*What you should do*. Copy out each line below containing "subunit".

*Supplied records*.
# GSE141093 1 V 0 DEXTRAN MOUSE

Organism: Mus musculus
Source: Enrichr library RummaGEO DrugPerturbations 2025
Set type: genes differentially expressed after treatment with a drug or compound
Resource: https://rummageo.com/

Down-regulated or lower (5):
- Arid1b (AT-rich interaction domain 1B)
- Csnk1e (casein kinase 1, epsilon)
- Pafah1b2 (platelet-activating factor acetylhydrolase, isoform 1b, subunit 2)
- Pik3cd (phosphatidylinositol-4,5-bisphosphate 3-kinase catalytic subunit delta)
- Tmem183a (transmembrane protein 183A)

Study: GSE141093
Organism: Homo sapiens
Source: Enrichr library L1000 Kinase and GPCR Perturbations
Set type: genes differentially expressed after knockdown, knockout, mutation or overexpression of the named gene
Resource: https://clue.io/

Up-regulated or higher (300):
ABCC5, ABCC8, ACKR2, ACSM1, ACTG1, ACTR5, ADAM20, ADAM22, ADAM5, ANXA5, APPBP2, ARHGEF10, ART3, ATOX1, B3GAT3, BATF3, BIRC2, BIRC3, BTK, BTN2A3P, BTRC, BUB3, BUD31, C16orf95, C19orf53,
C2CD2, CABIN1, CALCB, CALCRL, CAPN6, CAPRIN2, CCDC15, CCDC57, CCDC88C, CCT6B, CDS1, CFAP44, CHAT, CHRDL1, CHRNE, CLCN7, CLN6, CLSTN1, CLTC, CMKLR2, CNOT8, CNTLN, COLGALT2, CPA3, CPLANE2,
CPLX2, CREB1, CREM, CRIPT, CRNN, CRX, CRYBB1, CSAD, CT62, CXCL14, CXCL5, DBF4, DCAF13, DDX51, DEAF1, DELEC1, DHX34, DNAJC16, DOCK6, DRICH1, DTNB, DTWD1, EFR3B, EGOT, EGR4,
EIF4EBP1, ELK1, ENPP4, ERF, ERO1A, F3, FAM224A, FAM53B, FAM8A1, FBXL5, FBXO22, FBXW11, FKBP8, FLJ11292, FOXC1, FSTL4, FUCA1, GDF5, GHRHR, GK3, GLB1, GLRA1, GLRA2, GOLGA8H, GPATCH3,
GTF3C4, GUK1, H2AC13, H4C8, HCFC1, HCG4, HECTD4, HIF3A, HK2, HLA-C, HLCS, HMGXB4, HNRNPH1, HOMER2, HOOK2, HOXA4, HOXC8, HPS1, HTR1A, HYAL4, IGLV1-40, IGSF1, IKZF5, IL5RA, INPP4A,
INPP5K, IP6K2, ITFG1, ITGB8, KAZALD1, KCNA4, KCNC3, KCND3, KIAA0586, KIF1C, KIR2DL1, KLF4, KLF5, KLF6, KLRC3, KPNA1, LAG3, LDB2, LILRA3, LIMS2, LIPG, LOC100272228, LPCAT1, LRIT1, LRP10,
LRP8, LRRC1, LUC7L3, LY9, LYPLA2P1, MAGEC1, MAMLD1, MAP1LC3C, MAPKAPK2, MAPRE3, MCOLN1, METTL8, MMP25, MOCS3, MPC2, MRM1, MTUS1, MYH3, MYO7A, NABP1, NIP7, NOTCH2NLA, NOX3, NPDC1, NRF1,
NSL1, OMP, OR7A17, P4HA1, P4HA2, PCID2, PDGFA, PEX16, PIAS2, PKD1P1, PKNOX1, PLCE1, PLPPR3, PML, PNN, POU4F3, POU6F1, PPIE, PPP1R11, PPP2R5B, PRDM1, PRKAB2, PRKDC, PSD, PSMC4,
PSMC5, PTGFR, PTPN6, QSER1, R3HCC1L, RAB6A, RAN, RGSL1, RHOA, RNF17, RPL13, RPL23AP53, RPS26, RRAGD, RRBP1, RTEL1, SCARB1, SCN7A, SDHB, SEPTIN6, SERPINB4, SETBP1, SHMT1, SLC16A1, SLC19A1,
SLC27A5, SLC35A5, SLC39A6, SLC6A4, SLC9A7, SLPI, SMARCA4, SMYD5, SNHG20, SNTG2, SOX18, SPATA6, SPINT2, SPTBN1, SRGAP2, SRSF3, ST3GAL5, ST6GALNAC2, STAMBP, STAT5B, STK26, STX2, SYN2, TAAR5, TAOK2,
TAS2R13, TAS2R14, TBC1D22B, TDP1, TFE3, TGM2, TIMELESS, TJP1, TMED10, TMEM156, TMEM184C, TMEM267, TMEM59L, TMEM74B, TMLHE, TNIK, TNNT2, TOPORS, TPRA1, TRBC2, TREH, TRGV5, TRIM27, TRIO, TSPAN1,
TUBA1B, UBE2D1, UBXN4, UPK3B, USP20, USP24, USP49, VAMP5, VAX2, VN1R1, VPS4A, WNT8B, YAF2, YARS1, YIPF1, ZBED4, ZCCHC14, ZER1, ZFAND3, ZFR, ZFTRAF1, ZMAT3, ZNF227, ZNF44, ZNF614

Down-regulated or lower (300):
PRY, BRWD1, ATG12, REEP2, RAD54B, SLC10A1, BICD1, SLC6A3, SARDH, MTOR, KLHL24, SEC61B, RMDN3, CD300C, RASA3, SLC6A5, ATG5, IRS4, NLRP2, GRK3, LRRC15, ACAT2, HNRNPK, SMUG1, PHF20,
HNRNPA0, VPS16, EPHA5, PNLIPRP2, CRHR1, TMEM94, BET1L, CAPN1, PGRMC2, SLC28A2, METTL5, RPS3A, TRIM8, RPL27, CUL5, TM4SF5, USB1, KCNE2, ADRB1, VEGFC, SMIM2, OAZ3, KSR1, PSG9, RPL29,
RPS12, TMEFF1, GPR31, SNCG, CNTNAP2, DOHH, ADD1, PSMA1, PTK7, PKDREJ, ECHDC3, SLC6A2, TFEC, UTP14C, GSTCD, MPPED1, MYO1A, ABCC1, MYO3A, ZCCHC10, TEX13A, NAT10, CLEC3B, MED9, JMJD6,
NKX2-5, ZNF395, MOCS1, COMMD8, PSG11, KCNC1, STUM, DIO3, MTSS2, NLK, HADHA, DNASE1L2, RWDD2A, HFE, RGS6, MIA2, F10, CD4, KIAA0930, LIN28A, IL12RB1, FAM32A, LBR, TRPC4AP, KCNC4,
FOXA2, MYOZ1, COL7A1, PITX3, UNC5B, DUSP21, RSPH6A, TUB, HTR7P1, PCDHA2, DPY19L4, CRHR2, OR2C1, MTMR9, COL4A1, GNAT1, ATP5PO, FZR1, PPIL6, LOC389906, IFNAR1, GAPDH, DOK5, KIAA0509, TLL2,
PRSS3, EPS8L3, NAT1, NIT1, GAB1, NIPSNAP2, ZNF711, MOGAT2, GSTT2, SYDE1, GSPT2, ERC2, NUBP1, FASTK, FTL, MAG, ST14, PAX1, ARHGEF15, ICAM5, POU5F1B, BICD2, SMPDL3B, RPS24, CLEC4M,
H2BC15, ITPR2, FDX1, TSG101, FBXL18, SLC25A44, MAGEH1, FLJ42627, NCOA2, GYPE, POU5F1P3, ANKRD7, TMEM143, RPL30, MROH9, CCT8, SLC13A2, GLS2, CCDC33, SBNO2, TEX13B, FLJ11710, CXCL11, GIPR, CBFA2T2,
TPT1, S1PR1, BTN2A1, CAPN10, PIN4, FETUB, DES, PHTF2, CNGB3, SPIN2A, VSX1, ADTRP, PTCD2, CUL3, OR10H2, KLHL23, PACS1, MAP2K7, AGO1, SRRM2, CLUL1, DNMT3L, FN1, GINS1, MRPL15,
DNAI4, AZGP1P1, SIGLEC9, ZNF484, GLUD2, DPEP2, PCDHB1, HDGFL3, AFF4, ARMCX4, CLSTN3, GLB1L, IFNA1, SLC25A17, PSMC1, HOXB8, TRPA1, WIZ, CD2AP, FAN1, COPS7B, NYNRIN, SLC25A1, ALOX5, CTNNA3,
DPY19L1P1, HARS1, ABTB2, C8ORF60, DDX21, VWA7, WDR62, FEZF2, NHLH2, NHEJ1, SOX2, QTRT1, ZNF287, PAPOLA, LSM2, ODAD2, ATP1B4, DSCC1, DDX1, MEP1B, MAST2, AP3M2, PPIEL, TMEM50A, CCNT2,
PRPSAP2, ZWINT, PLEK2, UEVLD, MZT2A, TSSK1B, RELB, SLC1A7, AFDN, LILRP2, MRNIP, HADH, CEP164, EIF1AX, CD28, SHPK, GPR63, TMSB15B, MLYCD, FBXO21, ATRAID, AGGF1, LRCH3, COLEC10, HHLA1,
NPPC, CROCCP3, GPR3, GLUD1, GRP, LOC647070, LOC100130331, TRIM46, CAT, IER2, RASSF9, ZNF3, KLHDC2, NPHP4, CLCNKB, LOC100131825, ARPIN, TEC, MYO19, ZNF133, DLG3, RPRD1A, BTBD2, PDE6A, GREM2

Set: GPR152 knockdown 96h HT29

*Task output*.
- Pafah1b2 (platelet-activating factor acetylhydrolase, isoform 1b, subunit 2)
- Pik3cd (phosphatidylinositol-4,5-bisphosphate 3-kinase catalytic subunit delta)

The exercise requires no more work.